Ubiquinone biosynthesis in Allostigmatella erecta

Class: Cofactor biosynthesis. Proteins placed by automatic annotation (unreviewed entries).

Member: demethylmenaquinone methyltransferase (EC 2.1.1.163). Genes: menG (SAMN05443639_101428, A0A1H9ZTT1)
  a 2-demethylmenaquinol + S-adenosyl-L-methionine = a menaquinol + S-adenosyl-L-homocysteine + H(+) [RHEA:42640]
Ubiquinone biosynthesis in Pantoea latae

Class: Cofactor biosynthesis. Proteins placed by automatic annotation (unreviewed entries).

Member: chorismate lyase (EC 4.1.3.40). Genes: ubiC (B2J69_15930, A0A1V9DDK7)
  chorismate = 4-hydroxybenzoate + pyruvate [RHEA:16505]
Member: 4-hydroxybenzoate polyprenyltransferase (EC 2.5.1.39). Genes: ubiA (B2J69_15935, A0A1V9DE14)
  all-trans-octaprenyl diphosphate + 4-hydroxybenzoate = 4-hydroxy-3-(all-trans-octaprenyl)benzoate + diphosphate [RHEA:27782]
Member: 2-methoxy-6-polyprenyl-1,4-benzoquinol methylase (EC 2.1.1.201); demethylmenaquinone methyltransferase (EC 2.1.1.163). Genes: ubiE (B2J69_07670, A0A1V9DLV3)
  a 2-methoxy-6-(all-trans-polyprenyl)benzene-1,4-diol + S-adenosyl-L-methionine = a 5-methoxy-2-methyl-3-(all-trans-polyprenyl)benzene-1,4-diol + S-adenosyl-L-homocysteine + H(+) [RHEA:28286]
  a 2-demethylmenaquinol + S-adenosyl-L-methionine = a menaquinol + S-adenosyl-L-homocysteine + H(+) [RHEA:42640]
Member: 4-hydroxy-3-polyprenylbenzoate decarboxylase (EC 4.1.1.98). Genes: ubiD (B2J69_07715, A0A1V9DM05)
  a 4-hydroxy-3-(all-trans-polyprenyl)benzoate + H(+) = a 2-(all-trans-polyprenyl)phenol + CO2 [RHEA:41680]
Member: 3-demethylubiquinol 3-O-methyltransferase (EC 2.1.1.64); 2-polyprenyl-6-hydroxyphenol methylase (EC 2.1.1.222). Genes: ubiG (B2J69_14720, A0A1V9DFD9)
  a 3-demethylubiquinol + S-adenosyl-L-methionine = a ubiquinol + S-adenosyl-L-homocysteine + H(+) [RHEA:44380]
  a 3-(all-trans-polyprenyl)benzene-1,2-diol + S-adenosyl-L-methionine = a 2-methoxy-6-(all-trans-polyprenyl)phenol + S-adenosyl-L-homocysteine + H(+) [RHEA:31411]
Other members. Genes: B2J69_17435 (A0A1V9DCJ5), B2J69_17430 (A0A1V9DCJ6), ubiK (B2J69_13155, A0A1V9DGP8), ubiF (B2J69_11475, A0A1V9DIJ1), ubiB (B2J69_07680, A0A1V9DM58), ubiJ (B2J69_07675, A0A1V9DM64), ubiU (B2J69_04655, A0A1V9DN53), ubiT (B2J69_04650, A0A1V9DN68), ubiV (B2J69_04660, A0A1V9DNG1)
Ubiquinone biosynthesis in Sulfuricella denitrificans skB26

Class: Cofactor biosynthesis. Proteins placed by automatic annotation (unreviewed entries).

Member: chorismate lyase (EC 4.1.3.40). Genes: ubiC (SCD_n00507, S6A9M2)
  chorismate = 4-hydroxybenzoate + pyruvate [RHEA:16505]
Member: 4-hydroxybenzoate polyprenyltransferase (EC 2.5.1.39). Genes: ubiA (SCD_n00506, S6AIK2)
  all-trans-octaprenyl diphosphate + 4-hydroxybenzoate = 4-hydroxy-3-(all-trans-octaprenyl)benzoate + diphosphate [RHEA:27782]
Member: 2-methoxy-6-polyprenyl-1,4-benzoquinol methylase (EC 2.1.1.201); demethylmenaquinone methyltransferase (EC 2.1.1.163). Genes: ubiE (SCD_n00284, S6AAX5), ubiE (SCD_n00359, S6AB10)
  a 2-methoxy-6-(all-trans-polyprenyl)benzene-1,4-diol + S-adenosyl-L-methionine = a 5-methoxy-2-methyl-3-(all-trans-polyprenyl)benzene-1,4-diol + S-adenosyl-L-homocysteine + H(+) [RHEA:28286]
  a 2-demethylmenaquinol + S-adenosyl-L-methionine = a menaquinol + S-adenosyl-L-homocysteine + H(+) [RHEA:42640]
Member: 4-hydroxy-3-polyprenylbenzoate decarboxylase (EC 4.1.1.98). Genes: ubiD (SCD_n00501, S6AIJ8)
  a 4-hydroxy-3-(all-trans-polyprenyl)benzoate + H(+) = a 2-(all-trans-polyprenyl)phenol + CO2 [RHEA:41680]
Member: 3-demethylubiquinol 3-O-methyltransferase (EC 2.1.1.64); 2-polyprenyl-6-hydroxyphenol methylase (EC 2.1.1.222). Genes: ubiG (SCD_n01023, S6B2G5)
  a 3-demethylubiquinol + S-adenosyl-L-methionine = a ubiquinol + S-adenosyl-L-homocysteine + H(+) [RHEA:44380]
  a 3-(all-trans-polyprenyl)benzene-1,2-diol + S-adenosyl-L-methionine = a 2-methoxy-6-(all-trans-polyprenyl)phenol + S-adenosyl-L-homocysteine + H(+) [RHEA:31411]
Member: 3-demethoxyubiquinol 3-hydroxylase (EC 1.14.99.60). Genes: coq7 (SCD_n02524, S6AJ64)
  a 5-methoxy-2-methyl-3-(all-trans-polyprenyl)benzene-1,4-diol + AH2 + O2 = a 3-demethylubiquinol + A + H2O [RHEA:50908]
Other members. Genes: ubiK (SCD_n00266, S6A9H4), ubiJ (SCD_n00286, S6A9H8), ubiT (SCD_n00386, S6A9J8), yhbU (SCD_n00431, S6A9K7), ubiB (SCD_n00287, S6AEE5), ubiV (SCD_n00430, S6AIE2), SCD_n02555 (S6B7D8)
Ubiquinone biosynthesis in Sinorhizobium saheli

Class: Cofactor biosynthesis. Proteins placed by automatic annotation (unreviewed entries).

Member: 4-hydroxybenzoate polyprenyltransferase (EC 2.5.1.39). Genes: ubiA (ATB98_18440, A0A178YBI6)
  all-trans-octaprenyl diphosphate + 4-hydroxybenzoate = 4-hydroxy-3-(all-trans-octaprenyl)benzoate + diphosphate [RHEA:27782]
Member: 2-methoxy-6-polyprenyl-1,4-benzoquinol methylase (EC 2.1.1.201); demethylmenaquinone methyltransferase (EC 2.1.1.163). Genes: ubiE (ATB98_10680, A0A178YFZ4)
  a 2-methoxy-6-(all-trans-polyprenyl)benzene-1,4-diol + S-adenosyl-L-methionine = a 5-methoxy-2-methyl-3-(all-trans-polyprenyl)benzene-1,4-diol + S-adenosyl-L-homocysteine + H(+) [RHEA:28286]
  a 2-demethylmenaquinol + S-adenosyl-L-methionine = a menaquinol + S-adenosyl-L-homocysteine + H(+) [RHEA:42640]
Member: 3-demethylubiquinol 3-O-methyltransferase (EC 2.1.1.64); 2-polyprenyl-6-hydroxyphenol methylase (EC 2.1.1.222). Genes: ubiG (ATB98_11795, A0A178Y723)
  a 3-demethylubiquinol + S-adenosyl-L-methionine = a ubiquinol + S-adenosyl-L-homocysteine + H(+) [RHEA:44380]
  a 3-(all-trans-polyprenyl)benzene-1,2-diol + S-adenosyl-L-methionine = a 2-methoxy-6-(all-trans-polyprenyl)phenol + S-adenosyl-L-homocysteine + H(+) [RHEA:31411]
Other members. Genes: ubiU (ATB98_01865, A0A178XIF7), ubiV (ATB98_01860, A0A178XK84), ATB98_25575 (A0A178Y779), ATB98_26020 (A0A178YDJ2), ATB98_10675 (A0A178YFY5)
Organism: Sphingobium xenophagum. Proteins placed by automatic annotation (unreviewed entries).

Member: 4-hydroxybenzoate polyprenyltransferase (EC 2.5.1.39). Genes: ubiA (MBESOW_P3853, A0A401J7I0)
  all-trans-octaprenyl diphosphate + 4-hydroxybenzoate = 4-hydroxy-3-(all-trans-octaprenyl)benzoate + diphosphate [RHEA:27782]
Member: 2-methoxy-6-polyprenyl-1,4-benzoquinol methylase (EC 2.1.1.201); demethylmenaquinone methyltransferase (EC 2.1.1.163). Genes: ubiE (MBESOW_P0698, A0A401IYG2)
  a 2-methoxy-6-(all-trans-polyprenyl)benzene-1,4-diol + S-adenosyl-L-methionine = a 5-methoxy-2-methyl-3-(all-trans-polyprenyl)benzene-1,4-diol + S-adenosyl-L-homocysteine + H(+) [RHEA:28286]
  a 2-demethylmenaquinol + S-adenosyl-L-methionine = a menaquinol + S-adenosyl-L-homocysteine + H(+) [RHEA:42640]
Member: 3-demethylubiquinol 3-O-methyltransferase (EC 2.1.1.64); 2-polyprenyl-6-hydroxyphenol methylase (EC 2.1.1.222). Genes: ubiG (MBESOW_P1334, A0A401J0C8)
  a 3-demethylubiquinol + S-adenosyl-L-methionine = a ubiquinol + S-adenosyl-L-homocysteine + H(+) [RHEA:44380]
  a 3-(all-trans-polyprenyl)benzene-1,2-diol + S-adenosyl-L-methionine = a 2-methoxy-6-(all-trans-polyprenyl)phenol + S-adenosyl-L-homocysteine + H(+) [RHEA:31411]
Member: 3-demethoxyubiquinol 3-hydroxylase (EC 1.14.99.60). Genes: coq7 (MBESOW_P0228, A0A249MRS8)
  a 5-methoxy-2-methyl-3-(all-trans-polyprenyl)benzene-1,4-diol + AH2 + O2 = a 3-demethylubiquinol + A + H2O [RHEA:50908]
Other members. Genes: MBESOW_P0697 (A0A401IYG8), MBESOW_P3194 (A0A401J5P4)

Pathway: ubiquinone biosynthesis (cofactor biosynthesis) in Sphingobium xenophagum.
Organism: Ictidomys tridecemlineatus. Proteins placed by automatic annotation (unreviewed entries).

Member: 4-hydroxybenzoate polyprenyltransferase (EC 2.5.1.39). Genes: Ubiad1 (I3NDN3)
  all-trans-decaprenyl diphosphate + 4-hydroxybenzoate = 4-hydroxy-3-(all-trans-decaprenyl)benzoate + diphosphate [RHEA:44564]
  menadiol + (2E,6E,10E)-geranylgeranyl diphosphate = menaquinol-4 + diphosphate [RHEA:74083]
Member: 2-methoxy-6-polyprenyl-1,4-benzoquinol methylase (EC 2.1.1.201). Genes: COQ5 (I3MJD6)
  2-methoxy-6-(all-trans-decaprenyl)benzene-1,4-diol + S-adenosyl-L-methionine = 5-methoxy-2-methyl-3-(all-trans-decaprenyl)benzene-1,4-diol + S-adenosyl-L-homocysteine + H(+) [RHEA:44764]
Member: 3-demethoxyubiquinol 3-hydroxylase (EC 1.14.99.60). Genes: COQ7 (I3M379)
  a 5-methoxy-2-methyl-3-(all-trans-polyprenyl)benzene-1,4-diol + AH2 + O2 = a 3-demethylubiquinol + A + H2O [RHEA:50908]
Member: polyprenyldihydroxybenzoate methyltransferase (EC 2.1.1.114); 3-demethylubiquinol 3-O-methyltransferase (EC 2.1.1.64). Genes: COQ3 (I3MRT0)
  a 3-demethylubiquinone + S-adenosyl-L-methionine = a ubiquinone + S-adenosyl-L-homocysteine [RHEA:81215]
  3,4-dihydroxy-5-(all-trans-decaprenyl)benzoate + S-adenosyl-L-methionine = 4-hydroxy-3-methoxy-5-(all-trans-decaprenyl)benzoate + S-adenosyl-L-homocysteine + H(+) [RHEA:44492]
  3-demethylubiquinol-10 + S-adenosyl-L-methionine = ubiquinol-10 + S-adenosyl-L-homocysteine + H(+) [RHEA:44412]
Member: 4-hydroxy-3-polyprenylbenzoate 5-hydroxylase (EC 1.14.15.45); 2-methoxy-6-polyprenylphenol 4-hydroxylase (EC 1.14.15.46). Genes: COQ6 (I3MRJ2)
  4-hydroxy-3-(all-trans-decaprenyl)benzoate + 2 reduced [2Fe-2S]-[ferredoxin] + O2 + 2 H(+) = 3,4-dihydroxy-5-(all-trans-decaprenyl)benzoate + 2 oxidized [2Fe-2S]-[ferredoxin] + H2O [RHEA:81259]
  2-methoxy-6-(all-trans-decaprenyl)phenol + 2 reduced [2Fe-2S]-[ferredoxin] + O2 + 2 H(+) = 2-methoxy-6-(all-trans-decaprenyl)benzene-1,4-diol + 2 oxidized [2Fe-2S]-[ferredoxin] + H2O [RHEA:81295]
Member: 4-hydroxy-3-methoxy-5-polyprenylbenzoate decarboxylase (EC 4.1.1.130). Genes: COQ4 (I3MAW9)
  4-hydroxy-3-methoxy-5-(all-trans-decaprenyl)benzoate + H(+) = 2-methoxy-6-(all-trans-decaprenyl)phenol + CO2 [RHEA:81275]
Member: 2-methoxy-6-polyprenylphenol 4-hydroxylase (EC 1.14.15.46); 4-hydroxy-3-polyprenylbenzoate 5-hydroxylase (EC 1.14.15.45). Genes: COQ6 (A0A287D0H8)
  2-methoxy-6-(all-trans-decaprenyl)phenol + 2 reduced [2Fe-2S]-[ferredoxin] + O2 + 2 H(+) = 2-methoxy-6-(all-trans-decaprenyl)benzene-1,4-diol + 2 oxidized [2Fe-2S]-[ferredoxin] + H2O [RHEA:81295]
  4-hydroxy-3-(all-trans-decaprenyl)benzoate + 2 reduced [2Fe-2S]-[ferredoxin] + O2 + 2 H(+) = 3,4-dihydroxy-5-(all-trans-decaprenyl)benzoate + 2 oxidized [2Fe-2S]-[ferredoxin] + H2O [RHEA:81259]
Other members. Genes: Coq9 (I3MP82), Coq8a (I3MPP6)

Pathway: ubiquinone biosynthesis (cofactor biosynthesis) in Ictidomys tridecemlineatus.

■ ■ ■ ■ ■ ■ ■

- **WORK ORDER**: Pull out the lines above in which the word "demethoxyubiquinol" appears.

- **RESPONSE AREA**:
Member: 3-demethoxyubiquinol 3-hydroxylase (EC 1.14.99.60). Genes: coq7 (SCD_n02524, S6AJ64)
Member: 3-demethoxyubiquinol 3-hydroxylase (EC 1.14.99.60). Genes: coq7 (MBESOW_P0228, A0A249MRS8)
Member: 3-demethoxyubiquinol 3-hydroxylase (EC 1.14.99.60). Genes: COQ7 (I3M379)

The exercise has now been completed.